Price impact affects the execution price of a swap similarly but is a result of a different dynamic. When using an automated market maker, the relative value of one asset in terms of the other continuously shifts during the execution of a swap, leaving the final execution price somewhere between where the relative price started - and ended.
This dynamic affects every swap using the BIM protocol, as it is an inextricable part of AMM design de Uniswap.
As the amount of liquidity available at different price points can vary, the price impact for a given swap size will change relative to the amount of liquidity available at any given point in price space. The greater the liquidity available at a given price, the lower the price impact for a given swap size. The less the liquidity available, the higher the price impact.

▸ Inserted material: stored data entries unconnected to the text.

Organism: Drosophila melanogaster
Source: FlyBase gene groups

Members (42):
- Brr2 (Brr2 U5 snRNP complex subunit)
- CG10333 (uncharacterized protein)
- CG10418 (uncharacterized protein)
- CG17266 (uncharacterized protein)
- CG17768 (uncharacterized protein)
- CG2021 (uncharacterized protein)
- CG3436 (uncharacterized protein)
- CG4849 (uncharacterized protein)
- CG6610 (uncharacterized protein)
- CG6686 (uncharacterized protein)
- CG9344 (uncharacterized protein)
- Dim1 (Dim1)
- hoip (hoi-polloi)
- holn1 (hole-in-one)
- LSm3 (Like Sm 3)
- LSm7 (Like Sm 7)
- Prp3 (Precursor RNA processing 3)
- Prp31 (Pre-mRNA processing factor 31)
- Prp6 (pre-mRNA processing factor 6)
- Prp8 (pre-mRNA processing factor 8)
- SmB
- SmD1
- SmD2
- SmD3
- SmE
- SmF
- snRNA:U4:25F (small nuclear RNA U4 at 25F)
- snRNA:U4:38AB (small nuclear RNA U4 at 38AB)
- snRNA:U4:39B (small nuclear RNA U4 at 39B)
- snRNA:U5:14B (small nuclear RNA U5 at 14B)
- snRNA:U5:23D (small nuclear RNA U5 at 23D)
- snRNA:U5:34A (small nuclear RNA U5 at 34A)
- snRNA:U5:35D (small nuclear RNA U5 at 35D)
- snRNA:U5:38ABa (small nuclear RNA U5 at 38AB a)
- snRNA:U5:38ABb (small nuclear RNA U5 at 38AB b)
- snRNA:U5:63BC (small nuclear RNA U5 at 63BC)
- snRNA:U6:96Aa (small nuclear RNA U6 at 96A a)
- snRNA:U6:96Ab (small nuclear RNA U6 at 96A b)
- snRNA:U6:96Ac (small nuclear RNA U6 at 96A c)
- SNRPG
- U4-U6-60K (U4-U6 small nuclear riboprotein factor 60K)
- Usp39 (Ubiquitin specific protease 39)

Gene group: U4-u6-u5 small nuclear ribonucleoprotein particle (U4-U6-U5)
Identifier: FBgg0000525
Parent terms: subgroup of Spliceosomal small nuclear ribonucleoprotein particles (SNRNP)
FAM204A, FAM20A, FAM20B, FAM216A, FAM217B, FAM219A, FAM219B, FAM220A, FAM221A, FAM221B, FAM222A, FAM222B, FAM227A, FAM227B, FAM228B, FAM229A, FAM229B, FAM234A, FAM234B, FAM240B, FAM241A, FAM241B, FAM24B, FAM32A, FAM3A,
FAM3C, FAM43A, FAM43B, FAM47E, FAM50B, FAM53A, FAM53B, FAM53C, FAM76A, FAM76B, FAM78A, FAM78B, FAM81A, FAM81B, FAM89A, FAM89B, FAM8A1, FAM91A1, FAM9C, FAN1, FANCA, FANCB, FANCC, FANCD2, FANCE,
FANCG, FANCI, FANCL, FANCM, FANK1, FAP, FAR1, FAR2, FARP1, FARP2, FARS2, FARSA, FARSB, FASN, FASTK, FASTKD1, FASTKD2, FASTKD3, FASTKD4, FASTKD5, FAT1, FAT4, FAU, FAXC, FAXDC2,
FBF1, FBH1, FBL, FBLIM1, FBLL1, FBLN1, FBLN2, FBLN5, FBLN7, FBN1, FBN2, FBN3, FBP1, FBRS, FBRSL1, FBXL12, FBXL13, FBXL14, FBXL15, FBXL16, FBXL17, FBXL18, FBXL19, FBXL2, FBXL20,
FBXL3, FBXL4, FBXL5, FBXL6, FBXL7, FBXL8, FBXL9P, FBXO10, FBXO11, FBXO15, FBXO16, FBXO17, FBXO2, FBXO21, FBXO22, FBXO24, FBXO25, FBXO27, FBXO28, FBXO3, FBXO30, FBXO31, FBXO32, FBXO33, FBXO34,
FBXO36, FBXO38, FBXO39, FBXO4, FBXO41, FBXO42, FBXO43, FBXO44, FBXO45, FBXO46, FBXO47, FBXO48, FBXO5, FBXO6, FBXO7, FBXO8, FBXO9, FBXW11, FBXW2, FBXW5, FBXW7, FBXW8, FBXW9, FCF1, FCGRT,
FCHO1, FCHO2, FCHSD1, FCHSD2, FCRLB, FCSK, FDFT1, FDPS, FDX1, FDX2, FDXACB1, FDXR, FECH, FEM1A, FEM1B, FEM1C, FEN1, FER, FER1L5, FERD3L, FERMT1, FERMT2, FERMT3, FERRY3, FEV,
FEZ1, FEZ2, FEZF1, FEZF2, FFAR4, FGD1, FGD3, FGD4, FGD5, FGD6, FGF1, FGF10, FGF11, FGF12, FGF13, FGF14, FGF18, FGF19, FGF2, FGF20, FGF23, FGF3, FGF4, FGF5, FGF7,
FGF8, FGF9, FGFBP3, FGFR1, FGFR1OP2, FGFR2, FGFR3, FGFR4, FGFRL1, FGGY, FGL1, FGL2, FH, FHAD1, FHDC1, FHIP1A, FHIP1B, FHIP2A, FHIP2B, FHIT, FHL1, FHL2, FHOD1, FHOD3, FIBCD1,
FIBP, FICD, FIG4, FIGLA, FIGN, FIGNL1, FIGNL2, FILIP1, FILIP1L, FIMP1, FIP1L1, FIRRM, FIS1, FITM2, FIZ1, FJX1, FKBP10, FKBP11, FKBP14, FKBP15, FKBP1A, FKBP1B, FKBP2, FKBP3, FKBP4,
FKBP5, FKBP7, FKBP8, FKBPL, FKSG62, FKTN, FLACC1, FLAD1, FLCN, FLI1, FLII, FLNC, FLOT1, FLOT2, FLRT2, FLRT3, FLT1, FLT3, FLT3LG, FLVCR1, FLVCR2, FLYWCH1, FLYWCH2, FMC1, FMN1,
FMNL2, FMNL3, FMO4, FMO5, FMR1, FN1, FN3K, FNBP1, FNBP1L, FNBP4, FNDC1, FNDC11, FNDC3A, FNDC3B, FNDC5, FNDC8, FNIP1, FNIP2, FNTA, FNTB, FOCAD, FOS, FOSB, FOSL1, FOSL2,
FOXA1, FOXA2, FOXA3, FOXB1, FOXB2, FOXC1, FOXC2, FOXD1, FOXD2, FOXD3, FOXE1, FOXF1, FOXF2, FOXG1, FOXH1, FOXI2, FOXI3, FOXJ1, FOXJ2, FOXJ3, FOXK2, FOXL1, FOXL2, FOXL2NB, FOXL3,
FOXM1, FOXN2, FOXN3, FOXN4, FOXO1, FOXO3, FOXO4, FOXO6, FOXP1, FOXP2, FOXP4, FOXQ1, FOXRED1, FOXRED2, FPGS, FPGT, FRA10AC1, FRAS1, FRAT1, FRAT2, FREM2, FREM3, FRG1, FRMD3, FRMD4A,
FRMD4B, FRMD5, FRMD6, FRMPD2, FRRS1, FRS2, FRS3, FRY, FRYL, FRZB, FSAF1, FSBP, FSCN1, FSD1, FSD1L, FSIP1, FSIP2, FST, FSTL1, FSTL3, FSTL4, FSTL5, FTCDNL1, FTH1, FTL,
FTO, FTSJ1, FTSJ3, FUBP1, FUBP3, FUCA1, FUCA2, FUNDC1, FUOM, FUS, FUT2, FUT4, FUT7, FUT8, FUT9, FUZ, FXN, FXR1, FXR2, FXYD3, FXYD5, FXYD6, FXYD7, FYB2, FYCO1,
FYN, FYRD1, FYTTD1, FZD1, FZD10, FZD2, FZD3, FZD4, FZD5, FZD6, FZD7, FZD8, FZD9, FZR1, G0S2, G2E3, G3BP1, G3BP2, G6PC1, G6PC3, G6PD, GAA, GAB1, GAB2, GABARAP,
# ribonucleoprotein

Organism: Homo sapiens
Source: Harmonizome dataset GeneRIF Biological Term Annotations
Set type: biological term
Association: gene-biological term associations from literature-supported statements describing functions of genes
Measurement: association by literature curation

A macromolecular complex containing both protein and RNA molecules. (Gene Ontology, GO_0030529)

Genes (111):
KHDC4 PCBP1 LDLR PRKACA HNRNPD KHDRBS1 GEMIN2 APOE VEGFA TP53 HNRNPK TNRC6A PRPF6 SREBF1 PPIE MX1 CHRNA1 APOBEC3G PKP1 TRAP1 HDAC6 IGF2BP1 PTPRC NEWENTRY PKP3
RBMXL2 ARVCF MTOR TUBA1B RO60 SRC SNRPA1 PRMT1 EGFR MIRLET7A1 TERC MTR PRPF3 HNRNPH3 SRSF1 DDX39B CPEB1 HNRNPU RNU2-1 SNRPB2 ORF1 EGR1 COIL ADAP1 RN7SK
HNRNPH1 SMG6 ALYREF RAB11A ELAVL1 HLA-DRB4 SSB SOX2 ATM RBM28 APOBEC3F DDX5 CCL2 SGK1 DKC1 HNRNPM SOD1 HNRNPLL KIF17 CAPRIN1 BACE1 HNRNPA1 AGFG1 SND1 SMNDC1
HNRNPH2 PPIA FMR1 HSPD1 USP19 KIF1B NHP2 MRPS12 SNRNP70 HNRNPC EBF2 BRCA1 RPS6KB2 CXCL1 BRCA2 TARDBP SRSF2 HNRNPF SUMO1 GSK3B LARP1B ATR GAR1 HNRNPA2B1 RNPS1
TIA1 NUCLEOLIN APOH HSPA4 AR SF3B1 IGF1R HNRNPL U2AF1 SRSF5 PABPC1
Organism: Homo sapiens
Source: Enrichr library Rummagene kinases
Set type: gene sets mined from supplementary tables of open-access papers
Resource: https://rummagene.com/

Genes (387):
ABCA5, ABCA6, ABHD16A, ACADVL, ACSF3, ADAMTS7, ADCY2, ADGB, ADGRG4, AEBP1, AGRN, AKNAD1, ALCAM, ALDH5A1, ALPK3, ALX4, ANKRD24, ANKRD34A, ARHGAP6, ARMC10, ARPP21, ASPM, ATP1B2, ATP4B, BCAM,
BCL11A, BCL2L15, BCS1L, BEX3, BMAL2, BNC2, C1D, C2, C2CD2, CACNA1E, CACNA1G, CADM2, CALN1, CARD14, CASP14, CCDC142, CCDC183, CCDC60, CCND1, CD209, CD40LG, CD99L2, CDH6, CDKN2A, CEBPB,
CECR2, CERK, CFD, CHIC2, CHL1, CHST3, CLEC3B, CLIC5, CNNM4, CNPY2, CNTLN, COL11A2, CPA5, CPN1, CPNE9, CREB3L1, CSF1, CSMD3, CUX2, CYP8B1, DAGLA, DCT, DCUN1D5, DDB2, DENR,
DGAT1, DGKA, DISP3, DMBT1, DMD, DNAJC6, DNAL1, DTNA, ECHDC2, EDNRA, EEFSEC, EFCC1, EGR3, EIF2D, ELAVL3, ELFN2, ENTREP2, EPHA5, ERBB4, ERCC2, ESR2, ETV1, EXTL2, EYA3, F12,
FAM168A, FAM221B, FASLG, FAT1, FBXO31, FKBP1A, FKBP1C, FOSL1, FOXH1, FRAT2, FUCA2, FXYD3, GCOM1, GFRA1, GHSR, GPR65, GRIK4, GRIN2A, HCN1, HCN4, HIGD2A, HIGD2B, HMCN1, HNRNPUL1, HOXA10,
HR, HSD3B7, HSPB6, IDUA, IFI44L, IFNGR2, IGF2BP1, IGFBP5, IL13, IL15, IL1RAP, IL21, IL31, ING5, INPP5J, INTS3, ITGB7, ITIH4, KAT2A, KBTBD12, KCNC3, KCNC4, KCNK10, KCNMA1, KCTD13,
KIAA1549, KIAA1549L, KIF14, KIF26A, KIF3A, KIF4A, KIF4B, KIF5A, KIF7, KIRREL1, KLF5, KLHDC8A, KLHL8, KNL1, KSR2, L1CAM, LAMA3, LAMA4, LAMC1, LCT, LENG9, LEPR, LGALS3BP, LIMCH1, LONP2,
LRP1B, LRP4, LRRCC1, LZTS3, MAGI2, MAGOHB, MAL, MAMSTR, MAP2, MAP3K3, MAP9, MAPKBP1, MCM3AP, MCU, METTL6, MEX3C, MKI67, MLF1, MN1, MOBP, MPDZ, MUC2, MUC3A, MUC3B, MYBPC2,
MYH14, MYO18B, MYO3B, MYO7B, MYZAP, NAA11, NALF2, NAT9, NECTIN2, NEDD4, NEK6, NEXMIF, NFIB, NIPAL4, NOL4L, NR6A1, NRG1, NRXN1, NUDT16, NUGGC, NUMBL, NUP155, OBSCN, OLFM1, OLFML1,
OR11H4, OSCP1, OTOF, PABPN1L, PACSIN2, PAF1, PAPPA2, PCOLCE, PCYT2, PDE1B, PEX14, PF4, PF4V1, PGAM2, PIEZO2, PIK3IP1, PITPNM3, PITX2, PKHD1, PLAA, PLEKHB1, PLEKHH2, PLEKHS1, PLXNB1, POLA1,
POLD3, POLR1C, POLR1H, POLR2M, PPBP, PPP2R3C, PRDM16, PRELID1, PRELP, PRICKLE2, PRKAR1B, PTPN9, PTPRCAP, PTPRD, PTPRM, PTPRT, PXDN, PYGB, RAB12, RAC1, RAD18, RAPGEFL1, RBFOX2, RBM43, RFX2,
ROBO2, ROM1, RP9, RPP30, RRP1, RSAD2, RTBDN, RUNX1T1, S1PR2, SAA1, SAA2, SBF1, SCUBE2, SEC14L3, SEC24D, SEMA5A, SENP8, SEPSECS, SEPTIN4, SERPINE1, SGSM1, SGSM3, SHE, SIGLEC1, SIGLEC24P,
SIGLECL1, SLC25A38, SLC25A4, SLC25A42, SLC45A4, SLC4A4, SLFN14, SMDT1, SNRNP35, SNTB1, SNX4, SOCS4, SORBS2, SOX11, SOX5, SOX6, SPATA31A1, SPATA31A3, SPATA31A5, SPATA31A6, SPATA31A7, SPATA31C1, SPATA31C2, SPATA31E1, SPATS2,
SPRED3, SPTA1, SRRM4, SRRT, STK25, STK36, STXBP4, SYNPO, SYTL4, TBCD, THBS1, THG1L, THRA, THUMPD1, TICRR, TIGD5, TIMM29, TIMM9, TLCD2, TMED9, TMEM192, TMEM41B, TMEM44, TMEM63C, TMEM86A,
TMPRSS4, TNFRSF10A, TNFRSF10B, TNFRSF10C, TNFRSF10D, TOR3A, TP73, TRDN, TRIM41, TRMT2A, TRPM4, TRPM6, TRPV4, TTC9B, TULP3, TXNL4A, UBAP2L, UFC1, UNC13A, UNC5D, UNC79, UNK, UQCC2, UQCC3, USP2,
VCAM1, VDR, VTN, WDFY2, YEATS2, ZDHHC3, ZKSCAN3, ZKSCAN4, ZNF106, ZNF25, ZNF319, ZNF503

Set: PMC6666404-41586 2019 1236 MOESM3 ESM.xlsx-S13 RVI IR-Attribute INSR
Study: PMC6666404
# protein carrier activity

Organism: Mus musculus
Source: Gene Ontology annotations
Aspect: molecular function
Evidence codes: IBA biological aspect of ancestor; IDA direct assay; IEA electronic annotation; IMP mutant phenotype; ISO sequence orthology; ISS sequence or structural similarity

Directly binding to a protein and delivering it either to an acceptor molecule or to a specific location.

Genes annotated directly (15):
- Ift122 (intraflagellar transport 122): contributes to, ISO
- Ankrd13c (ankyrin repeat domain 13c): enables, IBA; IEA; ISO
- Gas1 (growth arrest specific 1): enables, IMP (has input Shh; part of positive regulation of smoothened signaling pathway) PMID:21664576; IDA (has input Shh; part of positive regulation of smoothened signaling pathway) PMID:33038332; IEA; ISO
- Pdcd2 (programmed cell death 2): enables, ISS; ISO
- Gpr45 (G protein-coupled receptor 45): enables, IMP (has input UniProtKB:P63092; part of protein localization to non-motile cilium; part of negative regulation of eating behavior) PMID:40472089
- Crlf1 (cytokine receptor-like factor 1): enables, ISS; IEA; ISO
- Gpihbp1 (GPI-anchored HDL-binding protein 1): enables, IDA PMID:20620994
- Pex5 (peroxisomal biogenesis factor 5): enables, ISS; ISO
- Nup214 (nucleoporin 214): enables, ISO; IEA
- Scube2 (signal peptide, CUB domain, EGF-like 2): enables, IDA (has input Shh; part of positive regulation of smoothened signaling pathway) PMID:22677548; IDA (has input Shh; part of positive regulation of smoothened signaling pathway) PMID:22902404; IDA (has input Shh; part of positive regulation of smoothened signaling pathway; occurs in extracellular region) PMID:33038332; IEA; 1 more
- Cdon (cell adhesion associated, oncogene regulated): enables, IDA (has input Shh; part of positive regulation of smoothened signaling pathway) PMID:16647304; IMP (has input Shh; part of positive regulation of smoothened signaling pathway) PMID:21664576; IDA (has input Shh; part of positive regulation of smoothened signaling pathway) PMID:33038332; IEA
- Boc (BOC cell adhesion associated, oncogene regulated): enables, IDA (has input Shh; part of positive regulation of smoothened signaling pathway) PMID:16647304; IMP (has input Shh; part of positive regulation of smoothened signaling pathway) PMID:21664576; IDA (has input Shh; part of positive regulation of smoothened signaling pathway) PMID:33038332; IEA
- Get4 (golgi to ER traffic protein 4): enables, IBA; IEA; ISO
- Stx1a (syntaxin 1A (brain)): enables, ISO; IEA
- Nup58 (nucleoporin 58): enables, ISO; IEA

Genes annotated directly: enables, ISO (11):
Avp, Cttn, Dusp16, Kpnb1, Lbr, Nolc1, Nup153, Nup98, Oxt, Stx1b, Syp

Genes annotated directly: enables, IEA; ISO (8):
Bag6, Clu, Wfs1, Wrap53, Pex19, Bsg, Get3, Cntfr

Genes annotated directly: contributes to, IEA; ISO (4):
Ift140, Ift27, Wdr19, Wdr35

Further genes annotated to more specific terms (52):
Emc7 Afg3l2 Emc8 Afg3l1 Dnajb11 Vbp1 Emc3 Pex1 Hirip3 Ipo9 Mtch2 Asf1a Nasp Nap1l1 Emc1 Daxx Smarcad1 Pfdn5 Pfdn4 Pex6 Timm10 Aip Ptma Emc6 Prdm12
Asf1b Mtch1 Hira Vps72 Pfdn6 Timm22 Ttc1 Emc2 Supt16 Cox18 Timm9 Pfdn1 Mmgt2 Pfdn2 Oxa1l Emc4 Anp32e Emc10 Jdp2 Spty2d1 Myd88 Mmgt1 Chaf1a Aplf Atad1
Atp13a1 Emc9

Identifier: GO:0140597
Synonyms: protein carrier chaperone
Parent terms: is a molecular carrier activity
Child terms with annotated genes: membrane insertase activity (19); unfolded protein holdase activity (11); membrane protein dislocase activity (6); histone chaperone activity (19)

Approximate price impact is anticipated in real-time via the BIM interface, and warnings appear if unusually high price impact will occur during a swap. Anyone executing a swap will have the ability to assess the circumstances of price impact when needed.
Slippage
The other relevant detail to consider when approaching swaps with the BIM protocol is slippage. Slippage is the term we use to describe alterations to a given price that could occur while a submitted transaction is pending.
When transactions are submitted to Ethereum, their order of execution is established by the amount of "gas" offered as a fee for executing each transaction. The higher the fee offered, the faster the transaction is executed. The transactions with a lower gas fee will remain pending for an indeterminate amount of time. During this time, the price environment in which the transaction will eventually be executed will change, as other swaps will be taking place.
Safety Checks
Price impact and slippage can both change while a transaction is pending, which is why we have built numerous safety checks into the Uniswap protocol to protect end-users from drastic changes in the execution environment of their swap. Some of the most commonly encountered safety checks:
Expired : A transaction error that occurs if a swap is pending longer than a predetermined deadline. The deadline is a point in time after which the swap will be canceled to protect against unusually long pending periods and the changes in price that typically accompany the passage of time.
INSUFFICIENT_OUTPUT_AMOUNT : When a user submits a swap, the Uniswap interface will send an estimate of how much of the purchased token the user should expect to receive. If the anticipated output amount of a swap does not match the estimate within a certain margin of error (the slippage tolerance), the swap will be canceled. This attempts to protect the user from any drastic and unfavorable price changes while their transaction is pending.